In 2021, Teal-Cedar’s request to extend its injunction against Fairy Creek activists was denied citing “substantial infringement of civil liberties” conducted by the C-IRG. By 2022, then, it is not surprising that the CRCC received over 500 complaints in areas where C-IRG is active. Only a handful were ever investigated. The Gidimt’en clan of the Wet’suwet’en nation took matters into their own hands that year, as well, filing a civil suit against the RCMP, the Minister of Justice, and CGL’s private security force, Forsythe Security that covers hundreds of incidents of C-IRG harassment, including theft, intimidation, surveillance, targeting, and unlawful arrests in their camp.

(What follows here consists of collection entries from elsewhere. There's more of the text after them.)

EMBL GEMs Micromonospora auratinigra DSM 44815: genome-scale metabolic model of Micromonospora auratinigra DSM 44815
Built automatically with CarveMe from the RefSeq genome (Machado et al. 2018, PMID 30192979).

The model has 1687 reactions, 1210 metabolites and 952 genes. Metabolites by compartment: cytosol 846, periplasm 185, extracellular space 179.
The model file names no subsystems; reactions are grouped by the subsystem or pathway that their identifiers have in BiGG, VMH, KEGG or MetaCyc.

Subsystems (reactions, genes):
- Exchange and demand reactions: 181, 0
- Transport, Inner Membrane: 122, 70
- Cofactor and Prosthetic Group Biosynthesis: 114, 113
- Cell Envelope Biosynthesis: 110, 55
- Nucleotide Salvage Pathway: 108, 73
- Glycerophospholipid metabolism: 96, 22
- Alternate Carbon Metabolism: 89, 100
- Transport: 78, 75
- Transport, Outer Membrane Porin: 54, 1
- Membrane Lipid Metabolism: 52, 28
- Arginine and proline metabolism: 39, 40
- Inorganic Ion Transport and Metabolism: 35, 24
- Transport, extracellular: 34, 25
- Murein Recycling: 27, 22
- Purine and Pyrimidine Biosynthesis: 22, 24
- Glycolysis / Gluconeogenesis: 21, 31
- Tyrosine, Tryptophan, and Phenylalanine Metabolism: 21, 25
- Valine, leucine, and isoleucine metabolism: 20, 17
- Methionine Metabolism: 20, 16
- Reactions with no subsystem: 20, 13
- Aromatic Compounds Degradation, Toluene Pathway: 17, 8
- Histidine metabolism: 16, 20
- Folate Metabolism: 14, 15
- Oxidative Phosphorylation: 14, 21
- Threonine and Lysine Metabolism: 13, 20
- Carbohydrates and related molecules: 12, 6
- Transport, Outer Membrane: 11, 1
- Vitamins and Cofactor Biosynthesis: 11, 9
- Pyruvate metabolism: 10, 12
- Membrane Metabolism: 10, 3
- Murein Biosynthesis: 10, 7
- Citric Acid Cycle: 9, 12
- Glycine and Serine Metabolism: 9, 13
- Pentose phosphate pathway: 9, 10
- Mannan Metabolism: 9, 3
- Cysteine Metabolism: 8, 16
- Alanine and Aspartate Metabolism: 7, 12
- Sulfur metabolism: 7, 4
- Aromatic Compound degradation: 7, 5
- Phosphate and sulfur: 7, 1
- PHAs Metabolism: 6, 1
- Lysine metabolism: 6, 5
- Fatty Acid Metabolism: 6, 3
- Amino acids and related molecules: 6, 4
- Fatty acid activation: 6, 7
- Xylan Metabolism: 6, 2
- Anaplerotic Reactions: 6, 6
- Tyrosine metabolism: 5, 5
- Nucleotides and nucleic acids: 5, 1
- 4 hydroxyphenylacetate catabolism: 5, 1
- Lipids: 5, 4
- Amino Acid Metabolism: 5, 7
- Central Metabolism: 5, 9
- Glucan Metabolism: 5, 3
- Pentose and glucuronate interconversions: 4, 4
- TCA cycle: 4, 7
- Redox Metabolism: 4, 6
- Methylglyoxal Metabolism: 4, 9
- Polyprenyl Metabolism: 4, 1
- Valine, leucine and isoleucine degradation: 4, 1
- Galactose metabolism: 4, 2
- Glutamate metabolism: 4, 6
- Nitrogen metabolism: 4, 2
- Aromatic Compounds Degradation, B Ketoadipate pathway: 3, 3
- Fatty Acid Degradation: 3, 9
- Riboflavin metabolism: 3, 4
- Propanoate metabolism: 3, 9
- Starch and sucrose metabolism: 3, 3
- Pyrimidine metabolism: 3, 2
- Membrane bioenergetics: 3, 2
- Glycine, serine, alanine, and threonine metabolism: 3, 5
- Nucleotide Metabolism: 2, 2
- Nucleotides: 2, 3
- Purine synthesis: 2, 1
- Glycerolipid metabolism: 2, 5
- Tryptophan metabolism: 2, 6
- Glycine, serine and threonine metabolism: 2, 2
- Alternate Carbon and Nitrogen source, Amines and Polyamines Metabolism: 2, 2
- Butanoate metabolism: 2, 2
- Folate biosynthesis: 2, 1
- Respiratory chain: 2, 3
- Glyoxylate and dicarboxylate metabolism: 2, 3
- Glyoxylate Metabolism: 2, 2
- Channel-type facilitator: 2, 6
- Laminarine Metabolism: 2, 2
- Fructose and mannose metabolism: 2, 3
- Sugar Metabolism: 2, 2
- NAD Metabolism: 2, 2
- Biomass and maintenance functions: 2, 4
- Gluconeogenesis: 2, 2
- Respiration: 2, 2
- Benzoate degradation: 1, 2
- Urea cycle and metabolism of amino groups: 1, 1
- Aminosugars metabolism: 1, 1
- Thiamine metabolism: 1, 1
- Coenzymes and prosthetic groups: 1, 1
- IMP Biosynthesis: 1, 2
- Ubiquinone Biosynthesis: 1, 1
- Starch metabolism: 1, 1
- Other Amino Acid Metabolism: 1, 0
- UTP/CTP de novo Synthesis: 1, 1
- Cellulose Metabolism: 1, 1
- Iron uptake and metabolism: 1, 0
- One carbon pool by folate: 1, 1
- Putative Transporters: 1, 1
- Glycogen Metabolism: 1, 1
- Calvin cycle/Pentose phosphate pathway: 1, 1
- Glutathione metabolism: 1, 1
- Terpenoid backbone biosynthesis: 1, 1
- Photosynthesis: 1, 1
- Inositol phosphate metabolism: 1, 1
- 1 2 Propanediol Catabolism: 1, 1
- Inositol Metabolism: 1, 1
- Energy Metabolism: 1, 1
- Nicotinate and nicotinamide metabolism: 1, 1
- Purine metabolism: 1, 1
- Other: 1, 0
- Nitrite metabolism: 1, 1
- Aromatic Acid Breakdown: 1, 1
- CoA Biosynthesis: 1, 1
- Vitamin B6 metabolism: 1, 1
- Pyridoxine Metabolism: 1, 1
- Alternate Carbon source: 1, 0
- Secondary transporters: 1, 0
- Cofactor Metabolism: 1, 1
- Oxidoreduction of electron transfer metabolites: 1, 1
- Lipopolysaccharide biosynthesis: 1, 1
- Cofactor and Prosthetic Group Metabolism: 1, 3

Biomass reaction Biomass reaction: 0.000215957 10-Formyltetrahydrofolate + 0.497466 L-Alanine + 0.000215957 S-Adenosyl-L-methionine + 0.286451 L-Arginine + 0.233442 L-Asparagine + 0.233442 L-Aspartate + 52.4155 ATP + 0.00504062 Calcium + 0.00504062 Chloride + 0.000557809 Coenzyme A + 9.68419e-05 Co2+ + 0.129292 CTP + 0.000686609 Cu2+ + 0.0886878 L-Cysteine + 0.0253397 DATP + 0.0261638 DCTP + 0.0261638 DGTP + 0.0253397 DTTP + 0.000215957 Flavin adenine dinucleotide oxidized + 0.00650293 Fe2+ + 0.00756142 Fe3+ + 0.254849 L-Glutamine + 0.254849 L-Glutamate + 0.59329 Glycine + 0.208303 GTP + 47.0666 H2O + 0.0917461 L-Histidine + 0.281354 L-Isoleucine + 0.189029 Potassium + 0.436303 L-Leucine + 0.332324 L-Lysine + 0.148832 L-Methionine + 0.00840103 Magnesium + 0.000215957 5,10-Methylenetetrahydrofolate + 0.000669178 Mn2+ + 9.68419e-05 Menaquinol 8 + 0.00177318 Nicotinamide adenine dinucleotide + 0.000432883 Nicotinamide adenine dinucleotide phosphate + 0.179414 L-Phenylalanine + 0.214074 L-Proline + 0.000215957 Pyridoxal 5'-phosphate + 0.000215957 Riboflavin + 0.208977 L-Serine + 0.004201 Sulfate + 0.000215957 5,6,7,8-Tetrahydrofolate + 0.000215957 Thiamine diphosphate + 0.245675 L-Threonine + 0.0550478 L-Tryptophan + 0.133541 L-Tyrosine + 0.0968419 Undecaprenyl-diphospho-N-acetylmuramoyl-(N-acetylglucosamine)-L-ala-D-glu-meso-2,6-diaminopimeloyl-D-ala-D-ala + 0.139553 UTP + 0.409798 L-Valine + 0.000330231 Zinc => 52.2462 ADP + 52.2462 H+ + 52.242 Phosphate + 0.749462 Diphosphate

In March 2023, the CRCC finally agreed to a Systemic Review of C-IRG, bowing to pressure from land defenders at Fairy Creek, Wet’suwet’en, and Argenta Landing. By then, journalists had also joined to file a lawsuit against the RCMP. The CRCC’s recent announcement that they will conduct a Systemic Review of the force is unlikely to challenge what the courts, United Nations, and hundreds of complaints could not. The Abolish C-IRG coalition recently released a letter, criticizing the weak process and demanding an immediate suspension of the force while the review was underway.
International human rights bodies also seemed unable to elicit any kind of political accountability from the federal and provincial governments. The United Nations has issued three rebukes against the governments of Canada and BC, alleging that the police “have escalated their use of force, surveillance, and criminalization of land defenders to intimidate, remove and forcibly evict Secwepemc and Wet’suwet’en Nations from their traditional lands.” As well, a scathing report was released by the Special UN Rapporteur on the rights of Indigenous Peoples on the use of police forces in Wet’suwet’en territory.